More from George Orwell’s essay on Dickens.

The fact that Dickens is always thought of as a caricaturist, although he was constantly trying to be something else, is perhaps the surest mark of his genius. The monstrosities that he created are still remembered as monstrosities, in spite of getting mixed up in would-be probable melodramas. Their first impact is so vivid that nothing that comes afterwards effaces it. As with the people one knew in childhood, one seems always to remember them in one particular attitude, doing one particular thing. Mrs. Squeers is always ladling out brimstone and treacle, Mrs. Gummidge is always weeping, Mrs. Gargery is always banging her husband’s head against the wall, Mrs.

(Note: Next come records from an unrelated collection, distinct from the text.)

One subsystem of EMBL GEMs Nocardia takedensis NBRC 100417, a genome-scale metabolic model of Nocardia takedensis NBRC 100417: 3 reactions and 2 genes.
The model file names no subsystems; reactions are grouped by the subsystem or pathway that their identifiers have in BiGG, VMH, KEGG or MetaCyc.

1. HPA permease
   H+ [periplasm] + 3 Hydroxyphenylacetic acid [periplasm] → H+ [cytosol] + 3 Hydroxyphenylacetic acid [cytosol]
   Genes: WP_040708720.1

2. HPA monooxygenase, EC 1.14.14.9
   H+ + NADH + O2 + 3 Hydroxyphenylacetic acid → H2O + NAD+ + 3-4-Dihydroxyphenylacetate  (cytosol)

3. Phenylacetic acid transport via outer membrane porin
   Phenylacetic acid [extracellular space] ⇌ Phenylacetic acid [periplasm]
   Genes: WP_040706557.1

Subsystem: Aromatic Acid Breakdown
Elizabethkingia anophelis 351-72

Carbohydrate-active enzymes of this genome, by CAZy family (locus or protein name [GenBank protein]).
Taxonomy ID: 1117645
Lineage: cellular organisms; Bacteria; Pseudomonadati; FCB group; Bacteroidota/Chlorobiota group; Bacteroidota; Flavobacteriia; Flavobacteriales; Weeksellaceae; Elizabethkingia
Glycoside Hydrolases (GH) in 65 proteins; GlycosylTransferases (GT) in 41 proteins; Polysaccharide Lyases (PL) in 3 proteins; Carbohydrate Esterases (CE) in 3 proteins; Carbohydrate-Binding Modules (CBM) in 10 proteins

GH1 (1): J2O11_03225 [UTG23391.1]
GH2 (4): J2O11_06845 [UTG24056.1]; J2O11_14815 [UTG24647.1]; J2O11_07495 [UTG24603.1]; J2O11_02135 [UTG23184.1]
GH3 (5): J2O11_05125 [UTG23747.1]; J2O11_06495 [UTG23991.1]; J2O11_05825 (BglX) [UTG23870.1]; J2O11_03360 [UTG23416.1]; J2O11_14385 [UTG21865.1]
GH5+CBM6 (1): J2O11_01205 [UTG23016.1]
GH13 (2): J2O11_06920 [UTG24070.1]; J2O11_14935 [UTG21969.1]
GH16 (1): J2O11_16315 [UTG22237.1]
GH18 (5): J2O11_12780 [UTG21563.1]; J2O11_06860 [UTG24059.1]; J2O11_15850 [UTG22150.1]; J2O11_12785 [UTG21564.1]; J2O11_04845 [UTG23694.1]
GH18+CE4+GT2 (1): J2O11_00995 [UTG22978.1]
GH19 (2): J2O11_12610 [UTG21530.1]; J2O11_18780 [UTG22691.1]
GH20 (4): J2O11_10730 [UTG21177.1]; J2O11_16740 [UTG22317.1]; J2O11_14755 [UTG21936.1]; J2O11_01360 [UTG23041.1]
GH23 (1): J2O11_16195 [UTG24652.1]
GH25 (1): J2O11_12250 [UTG21461.1]
GH27 (1): J2O11_15885 [UTG22157.1]
GH29 (6): J2O11_03365 [UTG23417.1]; J2O11_09485 [UTG20945.1]; J2O11_19095 [UTG22751.1]; J2O11_06020 [UTG23906.1]; J2O11_02130 [UTG23183.1]; J2O11_14825 [UTG21948.1]
GH29+CBM32 (1): J2O11_03475 [UTG23437.1]
GH31+CBM32 (1): J2O11_18155 [UTG22577.1]
GH35 (1): J2O11_07315 [UTG24136.1]
GH36 (1): J2O11_15915 [UTG24650.1]
GH37 (1): J2O11_01705 [UTG23101.1]
GH43+CBM32 (1): J2O11_18425 [UTG22628.1]
GH63 (1): J2O11_18015 [UTG22550.1]
GH65 (1): J2O11_01760 [UTG23112.1]
GH73 (1): J2O11_02085 [UTG23175.1]
GH73+CBM50+CBM50 (1): J2O11_12515 [UTG21514.1]
GH88 (1): J2O11_15935 [UTG22166.1]
GH89 (1): J2O11_06430 [UTG23978.1]
GH92 (3): J2O11_06445 [UTG23981.1]; J2O11_11480 [UTG21314.1]; J2O11_17840 [UTG22518.1]
GH95 (2): J2O11_06815 [UTG24050.1]; J2O11_12930 [UTG21593.1]
GH97 (2): J2O11_08135 [UTG24292.1]; J2O11_18020 [UTG22551.1]
GH109 (1): J2O11_01940 [UTG23147.1]
GH123 (1): J2O11_14740 [UTG21933.1]
GH125 (1): J2O11_17885 [UTG22527.1]
GH130 (2): J2O11_00085 [UTG22804.1]; J2O11_00520 [UTG22889.1]
GH144 (1): J2O11_05830 [UTG23871.1]
GH154 (1): J2O11_15245 [UTG22031.1]
GH171 (1): J2O11_13970 [UTG21790.1]
GHnc (1): J2O11_07190 [UTG24112.1]
GT1 (1): J2O11_11175 [UTG21261.1]
GT2 (15): J2O11_05695 [UTG23849.1]; J2O11_10790 [UTG24626.1]; J2O11_04090 [UTG23554.1]; J2O11_03100 [UTG23368.1]; J2O11_05675 [UTG23846.1]; J2O11_05665 [UTG23844.1]; J2O11_05680 [UTG23847.1]; J2O11_10320 [UTG21102.1]; J2O11_02180 [UTG23193.1]; J2O11_05690 [UTG23848.1]; J2O11_10750 [UTG21181.1]; J2O11_10775 [UTG21186.1]; J2O11_15910 [UTG22162.1]; J2O11_17945 [UTG22538.1]; J2O11_18660 [UTG22668.1]
GT4 (9): J2O11_10780 [UTG21187.1]; J2O11_06500 (BshA) [UTG23992.1]; J2O11_05640 [UTG24588.1]; J2O11_05655 [UTG23842.1]; J2O11_18670 [UTG22670.1]; J2O11_05700 [UTG23850.1]; J2O11_05530 [UTG23819.1]; J2O11_05645 [UTG23840.1]; J2O11_02015 [UTG23161.1]
GT5 (2): J2O11_05380 (fragment) [UTG23792.1]; J2O11_17900 [UTG22529.1]
GT8 (1): J2O11_05685 [UTG24589.1]
GT19 (1): J2O11_11035 (LpxB) [UTG21234.1]
GT28 (1): J2O11_09880 (MurG) [UTG21020.1]
GT30 (1): J2O11_10895 [UTG24627.1]
GT32 (2): J2O11_04290 [UTG23592.1]; J2O11_12300 [UTG21471.1]
GT35 (1): J2O11_14720 (GlgP) [UTG21929.1]
GT51 (2): J2O11_02445 (MtgA) [UTG23245.1]; J2O11_08945 [UTG24450.1]
GT119 (2): J2O11_09290 (RodA) [UTG24511.1]; J2O11_09875 [UTG21019.1]
GT129 (1): J2O11_05660 [UTG23843.1]
GTnc (1): J2O11_05085 [UTG23742.1]
PL8 (2): J2O11_04935 [UTG23712.1]; J2O11_04940 [UTG23713.1]
PL35 (1): J2O11_04915 [UTG23708.1]
CE11 (1): J2O11_03680 [UTG23478.1]
CE14 (1): J2O11_10945 (Bshb1) [UTG21218.1]
CBM13 (1): J2O11_17540 [UTG22461.1]
CBM20+CBM20+GH77 (1): J2O11_11165 [UTG21259.1]
CBM32 (1): J2O11_16655 [UTG22301.1]
CBM48+GH13 (1): J2O11_17895 (GlgB) [UTG24672.1]
CBM50+CBM50+CBM50+CBM50 (1): J2O11_08025 [UTG24272.1]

Jellyby is always scribbling tracta while her children fall into the area — and there they all are, fixed for ever like little twinkling miniatures painted on snuffbox lids, completely fantastic and incredible, and yet somehow more solid and infinitely more memorable than the efforts of serious novelists. Even by the standards of his time Dickens was an exceptionally artificial writer. As Ruskin said, he “chose to work in a circle of stage fire”. His characters are even more distorted and simplified than Smolett’s. But there are no rules in novel-writing, and for any work of art there is only one test worth bothering about — survival. By this test Dickens’s characters have succeeded, even if the people who remember them hardly think of them as human beings. They are monsters, but at any rate they exist.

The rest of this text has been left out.